TASK INPUT Start Marker

EMBL GEMs Sphaerotilus natans subsp natans DSM 6575: Transport, extracellular
Organism: Sphaerotilus natans subsp natans DSM 6575
26 reactions and 13 genes.
The model file names no subsystems; reactions are grouped by the subsystem or pathway that their identifiers have in BiGG, VMH, KEGG or MetaCyc.

- Acetaldehyde [extracellular space] <=> Acetaldehyde [cytosol]. Acetaldehyde reversible transport, encoded by spontaneous.
- 2-Oxoglutarate [extracellular space] + H+ [extracellular space] <=> 2-Oxoglutarate [cytosol] + H+ [cytosol]. 2 oxoglutarate reversible transport via symport, encoded by WP_051631685.1.
- L-Aspartate [extracellular space] + 2 H+ [extracellular space] => L-Aspartate [cytosol] + 2 H+ [cytosol]. Aspartate transport via proton symport (2 H), encoded by WP_051631622.1.
- Benzoate [extracellular space] <=> Benzoate [cytosol]. Benzoate transport (diffusion), encoded by spontaneous.
- 1,5-Diaminopentane [cytosol] + H+ [extracellular space] + L-Lysine [extracellular space] => H+ [cytosol] + L-Lysine [cytosol] + 1,5-Diaminopentane [extracellular space]. Lysine/Cadaverine antiporter, no gene assigned.
- CO2 [extracellular space] <=> CO2 [cytosol]. CO2 transporter via diffusion, encoded by spontaneous.
- H+ [extracellular space] + D-Lactate [extracellular space] <=> H+ [cytosol] + D-Lactate [cytosol]. D lactate transport via proton symport, encoded by WP_037484041.1.
- Fumarate [extracellular space] + 2 H+ [extracellular space] => Fumarate [cytosol] + 2 H+ [cytosol]. Fumarate transport via proton symport (2 H), encoded by WP_051631622.1.
- D-Glucose [extracellular space] + H+ [extracellular space] => D-Glucose [cytosol] + H+ [cytosol]. D-glucose transport in via proton symport, encoded by WP_037483005.1.
- D-Glyceraldehyde [extracellular space] <=> D-Glyceraldehyde [cytosol]. Glyceraldehyde facilitated diffusion, encoded by WP_037485216.1.
- Glycolate [extracellular space] + H+ [extracellular space] <=> Glycolate [cytosol] + H+ [cytosol]. Glycolate transport via proton symport, reversible, encoded by WP_037484041.1.
- Glycerol [cytosol] <=> Glycerol [extracellular space]. Glycerol transport via channel, encoded by WP_037485216.1.
- H2O [extracellular space] <=> H2O [cytosol]. H2O transport via diffusion, encoded by spontaneous.
- Hydrogen sulfide [extracellular space] <=> Hydrogen sulfide [cytosol]. H2St, encoded by spontaneous.
- H+ [extracellular space] + Potassium [extracellular space] => H+ [cytosol] + Potassium [cytosol]. Potassium reversible transport  via proton symport, encoded by WP_037478355.1 or WP_037482041.1.
- H+ [extracellular space] + L-Lactate [extracellular space] <=> H+ [cytosol] + L-Lactate [cytosol]. L lactate reversible transport via proton symport, encoded by WP_037484041.1.
- 2 H+ [extracellular space] + L-Malate [extracellular space] => 2 H+ [cytosol] + L-Malate [cytosol]. Malate transport via proton symport (2 H), encoded by WP_051631622.1.
- Ammonium [extracellular space] <=> Ammonium [cytosol]. Ammonia reversible transport, encoded by WP_037479343.1 or WP_037485097.1 or spontaneous.
- NMN [extracellular space] => NMN [cytosol]. NMN permease, encoded by WP_051632074.1.
- Nitric oxide [extracellular space] <=> Nitric oxide [cytosol]. NO transport (diffusion), no gene assigned.
- O2 [extracellular space] <=> O2 [cytosol]. O2 transport  diffusion, encoded by spontaneous.
- H+ [extracellular space] + Phosphate [extracellular space] <=> H+ [cytosol] + Phosphate [cytosol]. Phosphate reversible transport via symport, encoded by WP_037479329.1.
- H+ [extracellular space] + L-Proline [extracellular space] <=> H+ [cytosol] + L-Proline [cytosol]. L proline reversible transport via proton symport, encoded by WP_037476924.1.
- Spermidine [cytosol] + H+ [extracellular space] => H+ [cytosol] + Spermidine [extracellular space]. Spermidine transport out via proton antiport, encoded by WP_037483348.1.
- 2 H+ [extracellular space] + Succinate [extracellular space] => 2 H+ [cytosol] + Succinate [cytosol]. Succinate transport via proton symport (2 H), encoded by WP_051631622.1.
- Urea [extracellular space] <=> Urea [cytosol]. Urea transport via facilitate diffusion, encoded by WP_037485216.1.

TASK INPUT End Marker

> _TASK REQUIREMENTS_
Run a filter over the data above and keep each line that contains the word "Sphaerotilus".

> _ANSWER BOX_
EMBL GEMs Sphaerotilus natans subsp natans DSM 6575: Transport, extracellular
Organism: Sphaerotilus natans subsp natans DSM 6575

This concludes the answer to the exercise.